**YOUR TASK:**
A stretch of the entries below is to be set down exactly, running from the line with "- JAZF1 (JAZF" through the line with "- NUTM2B (NUT", both included, and no other line.

Stored items from a collection:
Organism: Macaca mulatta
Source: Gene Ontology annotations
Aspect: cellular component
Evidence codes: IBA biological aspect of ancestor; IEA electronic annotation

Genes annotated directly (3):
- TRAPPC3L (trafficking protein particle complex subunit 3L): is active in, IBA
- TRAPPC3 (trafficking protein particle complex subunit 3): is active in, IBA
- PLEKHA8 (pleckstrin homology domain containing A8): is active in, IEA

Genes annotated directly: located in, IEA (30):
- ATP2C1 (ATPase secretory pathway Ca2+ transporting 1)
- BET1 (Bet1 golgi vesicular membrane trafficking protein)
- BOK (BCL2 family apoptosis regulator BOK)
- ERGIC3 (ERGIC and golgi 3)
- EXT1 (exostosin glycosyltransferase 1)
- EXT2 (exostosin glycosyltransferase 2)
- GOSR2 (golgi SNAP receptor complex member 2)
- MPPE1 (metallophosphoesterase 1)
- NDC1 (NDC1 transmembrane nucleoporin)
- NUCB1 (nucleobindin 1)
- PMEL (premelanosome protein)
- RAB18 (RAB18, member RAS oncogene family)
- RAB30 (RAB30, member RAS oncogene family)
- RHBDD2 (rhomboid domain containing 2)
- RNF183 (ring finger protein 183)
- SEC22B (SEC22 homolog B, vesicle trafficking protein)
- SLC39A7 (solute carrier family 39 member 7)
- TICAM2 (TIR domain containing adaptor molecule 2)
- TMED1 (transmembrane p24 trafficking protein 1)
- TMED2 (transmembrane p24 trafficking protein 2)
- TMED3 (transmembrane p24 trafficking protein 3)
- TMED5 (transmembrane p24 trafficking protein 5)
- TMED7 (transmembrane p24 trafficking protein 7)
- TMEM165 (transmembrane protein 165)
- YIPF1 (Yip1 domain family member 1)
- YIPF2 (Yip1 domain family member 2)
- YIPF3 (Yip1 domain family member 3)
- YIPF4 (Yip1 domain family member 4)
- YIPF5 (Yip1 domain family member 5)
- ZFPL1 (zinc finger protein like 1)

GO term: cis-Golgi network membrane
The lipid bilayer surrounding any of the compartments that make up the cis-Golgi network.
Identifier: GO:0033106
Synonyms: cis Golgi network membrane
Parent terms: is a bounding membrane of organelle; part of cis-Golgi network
...
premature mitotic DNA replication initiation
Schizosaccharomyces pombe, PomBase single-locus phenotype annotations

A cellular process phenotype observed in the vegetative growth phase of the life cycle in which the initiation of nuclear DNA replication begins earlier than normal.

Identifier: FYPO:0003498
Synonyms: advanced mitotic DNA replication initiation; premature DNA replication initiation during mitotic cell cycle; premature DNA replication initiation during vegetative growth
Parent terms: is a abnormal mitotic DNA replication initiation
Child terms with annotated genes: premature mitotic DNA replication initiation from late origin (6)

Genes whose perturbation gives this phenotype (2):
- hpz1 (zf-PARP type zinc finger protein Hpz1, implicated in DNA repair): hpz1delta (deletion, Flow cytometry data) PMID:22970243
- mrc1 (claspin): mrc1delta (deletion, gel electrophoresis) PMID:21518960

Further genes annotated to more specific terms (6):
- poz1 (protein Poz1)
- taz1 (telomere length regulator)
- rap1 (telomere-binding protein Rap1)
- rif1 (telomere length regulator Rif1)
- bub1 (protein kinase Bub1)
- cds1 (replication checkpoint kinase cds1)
--
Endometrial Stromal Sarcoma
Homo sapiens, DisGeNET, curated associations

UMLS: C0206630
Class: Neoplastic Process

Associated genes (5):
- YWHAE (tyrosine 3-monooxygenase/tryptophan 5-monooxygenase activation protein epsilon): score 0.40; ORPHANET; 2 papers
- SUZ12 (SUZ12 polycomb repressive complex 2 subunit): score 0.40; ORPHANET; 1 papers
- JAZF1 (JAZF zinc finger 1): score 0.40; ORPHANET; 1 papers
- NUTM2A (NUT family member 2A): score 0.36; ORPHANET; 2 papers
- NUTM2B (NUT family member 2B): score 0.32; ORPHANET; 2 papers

**ANSWER BOX:**
- JAZF1 (JAZF zinc finger 1): score 0.40; ORPHANET; 1 papers
- NUTM2A (NUT family member 2A): score 0.36; ORPHANET; 2 papers
- NUTM2B (NUT family member 2B): score 0.32; ORPHANET; 2 papers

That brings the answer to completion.